- **AIM OF THE EXERCISE**
Filter the records below, keeping only lines with the string "periplasm".

Dataset items:
--

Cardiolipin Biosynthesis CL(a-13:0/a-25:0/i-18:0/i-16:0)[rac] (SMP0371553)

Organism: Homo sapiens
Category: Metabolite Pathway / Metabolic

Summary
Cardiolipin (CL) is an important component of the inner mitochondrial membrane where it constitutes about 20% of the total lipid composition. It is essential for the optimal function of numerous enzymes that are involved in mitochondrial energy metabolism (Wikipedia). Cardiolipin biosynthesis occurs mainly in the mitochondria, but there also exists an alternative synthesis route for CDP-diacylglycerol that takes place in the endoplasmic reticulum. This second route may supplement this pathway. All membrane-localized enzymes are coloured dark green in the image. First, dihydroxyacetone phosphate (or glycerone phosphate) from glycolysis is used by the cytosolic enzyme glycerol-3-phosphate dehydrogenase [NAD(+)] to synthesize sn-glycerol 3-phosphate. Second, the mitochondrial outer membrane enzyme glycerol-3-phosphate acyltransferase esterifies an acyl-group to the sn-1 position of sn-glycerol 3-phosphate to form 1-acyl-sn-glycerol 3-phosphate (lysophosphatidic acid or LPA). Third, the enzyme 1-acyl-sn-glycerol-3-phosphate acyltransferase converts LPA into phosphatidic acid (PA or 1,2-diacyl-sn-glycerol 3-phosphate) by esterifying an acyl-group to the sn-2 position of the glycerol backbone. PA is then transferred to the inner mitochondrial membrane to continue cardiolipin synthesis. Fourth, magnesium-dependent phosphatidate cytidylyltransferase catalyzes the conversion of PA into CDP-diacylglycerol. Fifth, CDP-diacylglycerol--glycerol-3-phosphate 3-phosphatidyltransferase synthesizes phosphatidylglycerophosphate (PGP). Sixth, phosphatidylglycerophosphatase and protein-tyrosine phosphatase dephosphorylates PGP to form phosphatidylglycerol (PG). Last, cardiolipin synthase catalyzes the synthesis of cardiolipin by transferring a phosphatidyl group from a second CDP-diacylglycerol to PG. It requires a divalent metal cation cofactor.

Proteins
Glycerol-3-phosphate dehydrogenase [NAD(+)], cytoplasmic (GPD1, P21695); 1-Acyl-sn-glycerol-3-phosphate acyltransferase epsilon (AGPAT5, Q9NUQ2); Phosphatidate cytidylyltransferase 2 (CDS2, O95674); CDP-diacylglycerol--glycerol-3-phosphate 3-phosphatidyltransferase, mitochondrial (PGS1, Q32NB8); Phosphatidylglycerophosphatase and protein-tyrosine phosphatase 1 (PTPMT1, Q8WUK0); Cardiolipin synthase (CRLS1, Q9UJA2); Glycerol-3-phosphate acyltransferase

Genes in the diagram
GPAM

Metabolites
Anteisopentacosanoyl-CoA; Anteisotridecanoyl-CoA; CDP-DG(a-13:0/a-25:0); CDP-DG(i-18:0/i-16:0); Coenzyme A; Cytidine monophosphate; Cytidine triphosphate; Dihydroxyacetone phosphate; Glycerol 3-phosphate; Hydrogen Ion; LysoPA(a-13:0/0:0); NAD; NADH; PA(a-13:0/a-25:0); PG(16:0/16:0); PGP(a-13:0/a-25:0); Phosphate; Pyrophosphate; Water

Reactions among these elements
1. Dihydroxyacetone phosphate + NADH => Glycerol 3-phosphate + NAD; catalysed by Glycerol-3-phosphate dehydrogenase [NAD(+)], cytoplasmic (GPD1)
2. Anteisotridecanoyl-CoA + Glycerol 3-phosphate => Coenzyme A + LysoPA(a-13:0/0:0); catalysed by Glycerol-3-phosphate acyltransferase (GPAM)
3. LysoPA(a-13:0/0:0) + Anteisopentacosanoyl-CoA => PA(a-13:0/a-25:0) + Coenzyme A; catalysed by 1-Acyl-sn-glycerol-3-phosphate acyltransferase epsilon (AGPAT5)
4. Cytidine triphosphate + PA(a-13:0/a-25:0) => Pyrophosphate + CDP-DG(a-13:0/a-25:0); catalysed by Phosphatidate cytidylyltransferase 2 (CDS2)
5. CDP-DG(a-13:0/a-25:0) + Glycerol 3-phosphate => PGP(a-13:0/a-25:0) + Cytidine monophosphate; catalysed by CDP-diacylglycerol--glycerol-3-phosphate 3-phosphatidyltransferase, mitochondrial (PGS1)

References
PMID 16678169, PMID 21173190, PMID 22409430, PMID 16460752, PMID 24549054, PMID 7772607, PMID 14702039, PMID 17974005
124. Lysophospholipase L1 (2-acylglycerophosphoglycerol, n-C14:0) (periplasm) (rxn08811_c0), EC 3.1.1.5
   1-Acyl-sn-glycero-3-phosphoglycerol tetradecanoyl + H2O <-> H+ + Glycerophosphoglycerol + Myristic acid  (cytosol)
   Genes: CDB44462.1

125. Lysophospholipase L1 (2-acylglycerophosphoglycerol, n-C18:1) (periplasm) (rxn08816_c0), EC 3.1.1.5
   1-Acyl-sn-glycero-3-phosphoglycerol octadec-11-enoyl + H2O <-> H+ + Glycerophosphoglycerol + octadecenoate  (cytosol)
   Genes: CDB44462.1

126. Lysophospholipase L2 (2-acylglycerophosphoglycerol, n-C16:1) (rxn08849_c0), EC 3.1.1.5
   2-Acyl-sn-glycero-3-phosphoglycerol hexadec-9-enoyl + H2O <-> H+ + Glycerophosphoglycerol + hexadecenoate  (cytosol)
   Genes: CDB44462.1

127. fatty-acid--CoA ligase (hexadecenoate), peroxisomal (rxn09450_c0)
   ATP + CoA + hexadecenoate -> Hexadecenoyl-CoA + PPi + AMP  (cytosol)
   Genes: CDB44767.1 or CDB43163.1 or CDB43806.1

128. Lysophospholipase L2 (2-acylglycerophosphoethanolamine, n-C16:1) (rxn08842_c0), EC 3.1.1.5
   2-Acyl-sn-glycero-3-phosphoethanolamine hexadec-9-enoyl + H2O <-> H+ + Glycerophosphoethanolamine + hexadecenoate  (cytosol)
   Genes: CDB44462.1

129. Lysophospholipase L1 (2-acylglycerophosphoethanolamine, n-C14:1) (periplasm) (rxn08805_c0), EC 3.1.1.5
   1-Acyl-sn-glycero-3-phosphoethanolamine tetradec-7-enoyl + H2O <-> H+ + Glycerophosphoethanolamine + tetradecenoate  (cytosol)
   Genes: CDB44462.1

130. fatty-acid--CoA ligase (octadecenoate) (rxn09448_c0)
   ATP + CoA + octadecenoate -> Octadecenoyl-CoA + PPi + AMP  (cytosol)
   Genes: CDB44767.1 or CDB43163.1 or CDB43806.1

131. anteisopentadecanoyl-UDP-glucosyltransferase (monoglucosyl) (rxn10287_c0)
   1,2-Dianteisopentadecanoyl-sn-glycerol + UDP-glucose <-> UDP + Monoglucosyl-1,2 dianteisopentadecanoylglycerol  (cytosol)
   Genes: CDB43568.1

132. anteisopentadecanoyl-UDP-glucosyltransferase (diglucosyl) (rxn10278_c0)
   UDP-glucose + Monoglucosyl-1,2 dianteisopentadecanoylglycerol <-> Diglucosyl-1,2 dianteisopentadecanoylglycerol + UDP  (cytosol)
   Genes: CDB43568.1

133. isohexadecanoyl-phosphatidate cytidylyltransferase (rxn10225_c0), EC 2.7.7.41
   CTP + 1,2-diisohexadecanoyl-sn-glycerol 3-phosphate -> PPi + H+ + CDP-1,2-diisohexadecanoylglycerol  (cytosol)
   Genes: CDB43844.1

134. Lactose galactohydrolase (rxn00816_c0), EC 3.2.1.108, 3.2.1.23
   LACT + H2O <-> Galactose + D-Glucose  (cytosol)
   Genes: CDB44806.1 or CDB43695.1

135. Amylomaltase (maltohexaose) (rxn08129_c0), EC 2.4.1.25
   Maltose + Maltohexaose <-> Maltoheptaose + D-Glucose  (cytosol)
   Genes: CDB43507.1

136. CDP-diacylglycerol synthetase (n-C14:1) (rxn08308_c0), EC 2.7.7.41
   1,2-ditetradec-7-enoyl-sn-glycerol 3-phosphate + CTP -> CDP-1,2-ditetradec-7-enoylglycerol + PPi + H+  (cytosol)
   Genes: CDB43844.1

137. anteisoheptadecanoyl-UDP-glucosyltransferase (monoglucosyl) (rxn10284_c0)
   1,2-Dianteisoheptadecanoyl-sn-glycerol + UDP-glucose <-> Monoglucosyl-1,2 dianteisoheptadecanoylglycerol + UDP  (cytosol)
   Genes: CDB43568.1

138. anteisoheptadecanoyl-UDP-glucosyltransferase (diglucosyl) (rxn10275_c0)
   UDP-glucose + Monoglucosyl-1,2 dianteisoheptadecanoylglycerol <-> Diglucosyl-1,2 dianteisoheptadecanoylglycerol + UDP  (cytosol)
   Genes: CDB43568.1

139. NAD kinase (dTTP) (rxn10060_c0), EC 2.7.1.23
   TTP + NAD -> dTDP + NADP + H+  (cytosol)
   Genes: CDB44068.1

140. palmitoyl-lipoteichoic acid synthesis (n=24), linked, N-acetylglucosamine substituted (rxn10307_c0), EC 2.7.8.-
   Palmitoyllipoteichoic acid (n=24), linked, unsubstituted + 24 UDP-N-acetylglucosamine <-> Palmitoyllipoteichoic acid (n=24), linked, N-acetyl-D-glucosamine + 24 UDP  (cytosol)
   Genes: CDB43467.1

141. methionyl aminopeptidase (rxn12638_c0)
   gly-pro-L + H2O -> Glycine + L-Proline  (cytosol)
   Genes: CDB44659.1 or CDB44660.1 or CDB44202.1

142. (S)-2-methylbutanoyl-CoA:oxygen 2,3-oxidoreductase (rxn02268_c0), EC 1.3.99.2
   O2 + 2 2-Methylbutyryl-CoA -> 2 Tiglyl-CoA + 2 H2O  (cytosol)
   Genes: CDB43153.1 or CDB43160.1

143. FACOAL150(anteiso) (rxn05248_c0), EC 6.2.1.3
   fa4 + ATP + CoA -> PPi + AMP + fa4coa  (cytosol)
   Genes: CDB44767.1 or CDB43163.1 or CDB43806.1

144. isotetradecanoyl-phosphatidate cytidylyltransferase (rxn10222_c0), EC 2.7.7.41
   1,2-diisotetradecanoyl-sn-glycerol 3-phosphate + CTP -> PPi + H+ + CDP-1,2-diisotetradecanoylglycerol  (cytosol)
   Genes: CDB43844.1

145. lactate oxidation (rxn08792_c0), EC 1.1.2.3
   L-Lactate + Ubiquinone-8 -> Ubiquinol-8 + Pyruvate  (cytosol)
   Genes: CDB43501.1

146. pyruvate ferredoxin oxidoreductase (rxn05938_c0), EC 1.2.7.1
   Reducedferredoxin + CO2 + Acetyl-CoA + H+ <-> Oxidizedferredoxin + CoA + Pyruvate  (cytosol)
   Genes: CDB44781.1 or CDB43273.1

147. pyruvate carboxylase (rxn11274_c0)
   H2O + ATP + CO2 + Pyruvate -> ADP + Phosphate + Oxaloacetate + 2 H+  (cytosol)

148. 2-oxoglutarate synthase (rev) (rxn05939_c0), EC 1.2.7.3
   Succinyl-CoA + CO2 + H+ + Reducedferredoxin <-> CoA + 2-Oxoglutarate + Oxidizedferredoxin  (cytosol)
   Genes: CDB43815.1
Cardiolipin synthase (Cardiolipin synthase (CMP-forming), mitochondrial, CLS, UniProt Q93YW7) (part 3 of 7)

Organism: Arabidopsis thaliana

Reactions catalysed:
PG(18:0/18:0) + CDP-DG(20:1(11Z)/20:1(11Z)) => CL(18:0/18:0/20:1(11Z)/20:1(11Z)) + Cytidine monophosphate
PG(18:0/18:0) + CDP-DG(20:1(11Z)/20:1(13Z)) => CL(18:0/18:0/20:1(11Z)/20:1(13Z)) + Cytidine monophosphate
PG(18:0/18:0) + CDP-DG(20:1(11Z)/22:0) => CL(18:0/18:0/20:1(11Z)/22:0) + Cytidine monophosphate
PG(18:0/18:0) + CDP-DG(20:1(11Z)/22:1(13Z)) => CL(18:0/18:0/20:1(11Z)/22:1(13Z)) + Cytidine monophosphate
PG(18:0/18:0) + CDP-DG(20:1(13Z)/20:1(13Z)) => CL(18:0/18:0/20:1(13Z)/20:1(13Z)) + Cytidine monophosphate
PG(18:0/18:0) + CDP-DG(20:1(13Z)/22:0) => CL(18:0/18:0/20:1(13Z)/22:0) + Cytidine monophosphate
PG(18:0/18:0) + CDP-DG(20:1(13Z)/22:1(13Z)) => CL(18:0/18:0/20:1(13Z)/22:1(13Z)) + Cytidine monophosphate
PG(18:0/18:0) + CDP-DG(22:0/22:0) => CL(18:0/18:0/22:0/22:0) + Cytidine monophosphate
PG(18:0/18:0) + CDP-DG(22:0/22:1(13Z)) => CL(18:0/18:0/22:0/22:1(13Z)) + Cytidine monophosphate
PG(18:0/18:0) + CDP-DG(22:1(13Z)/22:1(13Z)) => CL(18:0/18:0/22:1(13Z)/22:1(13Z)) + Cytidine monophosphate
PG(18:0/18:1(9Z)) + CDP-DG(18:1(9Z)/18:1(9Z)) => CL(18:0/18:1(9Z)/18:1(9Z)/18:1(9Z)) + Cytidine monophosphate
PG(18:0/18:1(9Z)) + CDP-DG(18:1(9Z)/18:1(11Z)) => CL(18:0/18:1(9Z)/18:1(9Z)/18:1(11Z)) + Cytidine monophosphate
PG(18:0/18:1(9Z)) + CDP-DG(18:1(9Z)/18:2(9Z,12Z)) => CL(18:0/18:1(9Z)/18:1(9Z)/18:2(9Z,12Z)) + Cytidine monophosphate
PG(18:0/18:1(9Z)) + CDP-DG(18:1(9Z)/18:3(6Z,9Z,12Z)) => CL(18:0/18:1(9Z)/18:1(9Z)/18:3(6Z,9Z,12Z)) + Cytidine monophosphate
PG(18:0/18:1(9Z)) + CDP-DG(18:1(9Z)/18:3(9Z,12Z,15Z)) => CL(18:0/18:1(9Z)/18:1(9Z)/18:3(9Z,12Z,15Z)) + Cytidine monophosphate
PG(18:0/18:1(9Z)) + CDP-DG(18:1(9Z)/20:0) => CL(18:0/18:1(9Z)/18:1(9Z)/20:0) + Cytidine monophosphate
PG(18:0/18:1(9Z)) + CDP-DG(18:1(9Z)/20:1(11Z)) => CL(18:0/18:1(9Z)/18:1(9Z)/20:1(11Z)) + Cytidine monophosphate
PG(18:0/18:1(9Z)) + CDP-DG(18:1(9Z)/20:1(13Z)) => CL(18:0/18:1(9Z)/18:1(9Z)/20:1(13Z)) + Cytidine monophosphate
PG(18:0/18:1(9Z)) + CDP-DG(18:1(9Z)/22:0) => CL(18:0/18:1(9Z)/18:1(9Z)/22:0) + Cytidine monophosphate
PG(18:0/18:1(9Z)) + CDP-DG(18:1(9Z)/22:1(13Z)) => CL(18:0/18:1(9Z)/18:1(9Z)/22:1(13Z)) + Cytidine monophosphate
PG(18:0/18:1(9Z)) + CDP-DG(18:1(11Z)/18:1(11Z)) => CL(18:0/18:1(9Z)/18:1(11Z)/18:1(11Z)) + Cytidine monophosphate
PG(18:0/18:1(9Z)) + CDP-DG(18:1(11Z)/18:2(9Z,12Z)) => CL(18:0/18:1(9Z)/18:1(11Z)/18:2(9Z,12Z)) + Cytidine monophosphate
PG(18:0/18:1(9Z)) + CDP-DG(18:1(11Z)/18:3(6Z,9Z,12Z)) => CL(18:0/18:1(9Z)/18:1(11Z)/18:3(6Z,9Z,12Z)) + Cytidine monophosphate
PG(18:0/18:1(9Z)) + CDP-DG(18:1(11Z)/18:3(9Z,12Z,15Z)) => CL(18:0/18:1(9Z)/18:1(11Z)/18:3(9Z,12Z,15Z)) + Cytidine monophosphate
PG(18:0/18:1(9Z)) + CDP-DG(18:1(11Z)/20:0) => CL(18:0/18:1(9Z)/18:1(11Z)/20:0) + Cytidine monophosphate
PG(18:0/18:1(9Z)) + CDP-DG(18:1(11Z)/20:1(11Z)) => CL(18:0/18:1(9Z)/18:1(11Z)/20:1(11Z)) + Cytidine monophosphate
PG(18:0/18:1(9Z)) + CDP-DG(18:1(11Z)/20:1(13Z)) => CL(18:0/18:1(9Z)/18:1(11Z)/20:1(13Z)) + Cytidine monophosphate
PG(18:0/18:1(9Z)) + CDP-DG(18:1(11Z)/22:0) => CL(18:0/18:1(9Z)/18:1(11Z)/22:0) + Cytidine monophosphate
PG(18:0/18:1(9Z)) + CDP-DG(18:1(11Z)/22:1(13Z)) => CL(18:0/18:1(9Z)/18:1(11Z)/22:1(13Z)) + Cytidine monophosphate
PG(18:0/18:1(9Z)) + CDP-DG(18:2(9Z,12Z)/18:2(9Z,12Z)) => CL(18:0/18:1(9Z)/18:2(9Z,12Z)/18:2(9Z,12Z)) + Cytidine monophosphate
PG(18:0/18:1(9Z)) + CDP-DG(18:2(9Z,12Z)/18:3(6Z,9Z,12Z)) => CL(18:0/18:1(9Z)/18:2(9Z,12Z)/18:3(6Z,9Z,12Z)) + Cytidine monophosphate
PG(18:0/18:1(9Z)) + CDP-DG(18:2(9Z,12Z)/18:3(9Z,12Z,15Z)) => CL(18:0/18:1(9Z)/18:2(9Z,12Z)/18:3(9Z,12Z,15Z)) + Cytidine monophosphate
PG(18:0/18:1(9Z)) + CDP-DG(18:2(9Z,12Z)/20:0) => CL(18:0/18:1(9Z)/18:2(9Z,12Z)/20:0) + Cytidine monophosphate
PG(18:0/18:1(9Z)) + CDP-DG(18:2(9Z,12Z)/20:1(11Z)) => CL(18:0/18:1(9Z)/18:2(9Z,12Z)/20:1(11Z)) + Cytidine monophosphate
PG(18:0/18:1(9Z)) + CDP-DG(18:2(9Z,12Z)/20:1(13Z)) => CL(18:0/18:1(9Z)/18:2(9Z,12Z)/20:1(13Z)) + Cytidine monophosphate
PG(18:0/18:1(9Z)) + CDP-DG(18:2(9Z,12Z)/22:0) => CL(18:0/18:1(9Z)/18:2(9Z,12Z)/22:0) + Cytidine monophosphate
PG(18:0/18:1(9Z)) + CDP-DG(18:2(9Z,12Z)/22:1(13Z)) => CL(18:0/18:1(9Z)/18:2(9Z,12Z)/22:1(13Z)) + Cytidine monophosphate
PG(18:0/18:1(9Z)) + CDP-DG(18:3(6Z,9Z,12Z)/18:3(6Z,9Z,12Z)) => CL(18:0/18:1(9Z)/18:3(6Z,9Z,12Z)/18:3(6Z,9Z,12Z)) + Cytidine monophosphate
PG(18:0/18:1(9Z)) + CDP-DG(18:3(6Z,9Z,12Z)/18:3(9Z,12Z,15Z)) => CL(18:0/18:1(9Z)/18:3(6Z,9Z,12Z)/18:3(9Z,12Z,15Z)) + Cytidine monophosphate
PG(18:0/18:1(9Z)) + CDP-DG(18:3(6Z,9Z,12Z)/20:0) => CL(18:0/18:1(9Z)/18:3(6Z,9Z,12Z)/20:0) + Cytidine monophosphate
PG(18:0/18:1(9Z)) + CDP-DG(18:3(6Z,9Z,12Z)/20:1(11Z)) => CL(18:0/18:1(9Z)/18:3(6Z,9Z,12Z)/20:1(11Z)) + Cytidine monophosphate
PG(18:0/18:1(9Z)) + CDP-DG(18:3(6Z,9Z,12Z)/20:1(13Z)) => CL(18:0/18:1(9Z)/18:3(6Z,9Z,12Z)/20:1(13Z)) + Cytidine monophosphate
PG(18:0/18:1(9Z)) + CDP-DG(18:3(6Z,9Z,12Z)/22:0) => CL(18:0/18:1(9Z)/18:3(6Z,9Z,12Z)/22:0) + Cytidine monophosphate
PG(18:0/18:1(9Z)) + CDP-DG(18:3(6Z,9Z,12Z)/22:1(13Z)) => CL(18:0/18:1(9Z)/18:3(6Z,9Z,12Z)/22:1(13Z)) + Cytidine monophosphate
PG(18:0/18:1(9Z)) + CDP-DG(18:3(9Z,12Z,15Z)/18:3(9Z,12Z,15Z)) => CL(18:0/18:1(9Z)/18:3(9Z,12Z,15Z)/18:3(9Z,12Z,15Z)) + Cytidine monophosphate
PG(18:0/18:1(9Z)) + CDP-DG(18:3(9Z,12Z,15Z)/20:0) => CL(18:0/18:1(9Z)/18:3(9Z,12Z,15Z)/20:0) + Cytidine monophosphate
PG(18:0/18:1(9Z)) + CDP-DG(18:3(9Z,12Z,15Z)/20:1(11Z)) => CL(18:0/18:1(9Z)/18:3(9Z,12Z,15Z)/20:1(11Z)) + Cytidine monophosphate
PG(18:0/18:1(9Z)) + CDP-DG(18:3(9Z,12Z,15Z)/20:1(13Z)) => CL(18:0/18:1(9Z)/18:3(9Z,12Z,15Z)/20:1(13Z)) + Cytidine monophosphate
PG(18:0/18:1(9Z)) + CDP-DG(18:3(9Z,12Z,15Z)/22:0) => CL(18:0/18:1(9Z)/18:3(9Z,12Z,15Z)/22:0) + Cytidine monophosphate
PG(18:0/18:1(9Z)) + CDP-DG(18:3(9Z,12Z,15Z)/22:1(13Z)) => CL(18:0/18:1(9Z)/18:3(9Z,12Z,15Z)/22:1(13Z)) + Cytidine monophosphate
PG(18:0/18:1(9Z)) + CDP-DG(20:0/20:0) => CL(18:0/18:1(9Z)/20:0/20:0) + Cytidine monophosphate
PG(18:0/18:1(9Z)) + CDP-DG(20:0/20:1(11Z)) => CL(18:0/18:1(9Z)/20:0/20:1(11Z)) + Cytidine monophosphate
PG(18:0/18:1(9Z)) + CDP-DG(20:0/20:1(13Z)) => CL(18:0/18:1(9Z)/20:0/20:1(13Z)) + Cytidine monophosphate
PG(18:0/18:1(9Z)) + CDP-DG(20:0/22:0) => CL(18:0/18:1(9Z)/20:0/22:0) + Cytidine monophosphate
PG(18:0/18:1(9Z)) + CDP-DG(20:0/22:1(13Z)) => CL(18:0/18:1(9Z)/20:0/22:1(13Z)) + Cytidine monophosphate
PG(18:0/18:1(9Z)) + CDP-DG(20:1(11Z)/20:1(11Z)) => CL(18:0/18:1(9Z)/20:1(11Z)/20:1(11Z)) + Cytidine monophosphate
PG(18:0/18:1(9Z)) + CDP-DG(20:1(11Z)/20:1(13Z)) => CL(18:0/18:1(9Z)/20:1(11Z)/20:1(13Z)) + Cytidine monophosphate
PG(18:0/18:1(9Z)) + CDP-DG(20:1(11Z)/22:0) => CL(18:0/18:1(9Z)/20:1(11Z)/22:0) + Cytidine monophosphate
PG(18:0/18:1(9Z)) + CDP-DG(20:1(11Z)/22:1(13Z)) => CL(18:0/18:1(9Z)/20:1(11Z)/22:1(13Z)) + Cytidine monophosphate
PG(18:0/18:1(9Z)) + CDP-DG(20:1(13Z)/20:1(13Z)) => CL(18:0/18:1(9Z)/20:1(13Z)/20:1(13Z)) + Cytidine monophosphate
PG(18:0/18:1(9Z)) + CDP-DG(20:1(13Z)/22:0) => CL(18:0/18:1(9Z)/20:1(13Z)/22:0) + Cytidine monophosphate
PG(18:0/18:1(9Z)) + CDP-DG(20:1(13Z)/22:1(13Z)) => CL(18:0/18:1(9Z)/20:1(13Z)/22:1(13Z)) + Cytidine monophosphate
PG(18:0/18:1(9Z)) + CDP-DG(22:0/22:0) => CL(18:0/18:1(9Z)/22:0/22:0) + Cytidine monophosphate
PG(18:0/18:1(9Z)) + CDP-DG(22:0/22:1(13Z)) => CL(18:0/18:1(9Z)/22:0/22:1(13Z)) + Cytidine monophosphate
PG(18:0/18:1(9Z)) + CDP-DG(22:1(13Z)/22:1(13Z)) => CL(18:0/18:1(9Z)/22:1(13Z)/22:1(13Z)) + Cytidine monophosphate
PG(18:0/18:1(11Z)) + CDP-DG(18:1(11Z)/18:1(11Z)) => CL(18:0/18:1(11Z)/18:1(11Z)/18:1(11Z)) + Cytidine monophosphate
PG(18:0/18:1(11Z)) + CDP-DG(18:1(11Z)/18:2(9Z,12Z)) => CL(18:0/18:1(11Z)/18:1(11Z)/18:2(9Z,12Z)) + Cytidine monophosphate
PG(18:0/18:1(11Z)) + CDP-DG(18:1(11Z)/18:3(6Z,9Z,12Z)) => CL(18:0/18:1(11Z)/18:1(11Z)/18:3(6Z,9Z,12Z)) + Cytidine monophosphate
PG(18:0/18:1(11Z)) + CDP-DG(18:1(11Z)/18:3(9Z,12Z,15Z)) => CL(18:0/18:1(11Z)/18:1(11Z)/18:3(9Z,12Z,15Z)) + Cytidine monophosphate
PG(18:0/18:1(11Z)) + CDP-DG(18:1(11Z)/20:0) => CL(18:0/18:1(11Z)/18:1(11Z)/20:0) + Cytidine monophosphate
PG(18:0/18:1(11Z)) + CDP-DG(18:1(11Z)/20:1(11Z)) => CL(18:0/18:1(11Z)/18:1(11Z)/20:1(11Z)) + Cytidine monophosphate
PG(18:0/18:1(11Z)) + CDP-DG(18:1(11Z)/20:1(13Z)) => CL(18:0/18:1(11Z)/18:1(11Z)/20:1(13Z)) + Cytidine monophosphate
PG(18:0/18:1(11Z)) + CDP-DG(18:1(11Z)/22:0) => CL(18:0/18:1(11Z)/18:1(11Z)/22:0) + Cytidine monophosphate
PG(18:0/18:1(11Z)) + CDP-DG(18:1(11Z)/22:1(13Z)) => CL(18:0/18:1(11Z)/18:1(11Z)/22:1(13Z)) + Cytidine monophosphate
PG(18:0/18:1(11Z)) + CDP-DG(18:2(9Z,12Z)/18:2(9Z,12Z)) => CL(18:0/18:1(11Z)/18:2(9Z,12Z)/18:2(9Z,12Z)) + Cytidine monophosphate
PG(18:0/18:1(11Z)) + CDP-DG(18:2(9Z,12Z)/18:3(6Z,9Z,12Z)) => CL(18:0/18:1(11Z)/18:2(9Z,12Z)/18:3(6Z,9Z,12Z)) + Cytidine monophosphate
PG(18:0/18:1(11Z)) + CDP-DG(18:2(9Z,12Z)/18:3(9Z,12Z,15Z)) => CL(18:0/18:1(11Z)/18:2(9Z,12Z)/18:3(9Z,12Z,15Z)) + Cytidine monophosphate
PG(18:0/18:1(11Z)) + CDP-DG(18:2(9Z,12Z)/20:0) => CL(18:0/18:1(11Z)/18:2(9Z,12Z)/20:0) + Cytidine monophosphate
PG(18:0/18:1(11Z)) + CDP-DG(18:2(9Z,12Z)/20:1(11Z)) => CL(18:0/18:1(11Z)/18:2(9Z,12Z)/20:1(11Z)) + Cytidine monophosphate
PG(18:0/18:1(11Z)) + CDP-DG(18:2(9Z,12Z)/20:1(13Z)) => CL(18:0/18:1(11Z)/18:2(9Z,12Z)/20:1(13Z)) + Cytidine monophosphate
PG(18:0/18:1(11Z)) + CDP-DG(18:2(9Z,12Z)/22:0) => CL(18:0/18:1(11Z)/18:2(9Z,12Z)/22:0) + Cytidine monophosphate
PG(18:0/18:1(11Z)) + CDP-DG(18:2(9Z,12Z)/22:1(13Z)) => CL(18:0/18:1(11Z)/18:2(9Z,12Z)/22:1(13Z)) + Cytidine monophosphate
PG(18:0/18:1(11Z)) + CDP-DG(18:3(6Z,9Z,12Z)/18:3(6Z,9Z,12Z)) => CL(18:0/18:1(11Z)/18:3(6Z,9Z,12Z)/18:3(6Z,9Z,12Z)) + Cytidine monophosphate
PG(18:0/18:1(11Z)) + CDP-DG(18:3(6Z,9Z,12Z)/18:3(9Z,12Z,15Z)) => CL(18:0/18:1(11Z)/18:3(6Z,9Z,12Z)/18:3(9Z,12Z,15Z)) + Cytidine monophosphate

--

- **EXERCISE RESULT**
124. Lysophospholipase L1 (2-acylglycerophosphoglycerol, n-C14:0) (periplasm) (rxn08811_c0), EC 3.1.1.5
125. Lysophospholipase L1 (2-acylglycerophosphoglycerol, n-C18:1) (periplasm) (rxn08816_c0), EC 3.1.1.5
129. Lysophospholipase L1 (2-acylglycerophosphoethanolamine, n-C14:1) (periplasm) (rxn08805_c0), EC 3.1.1.5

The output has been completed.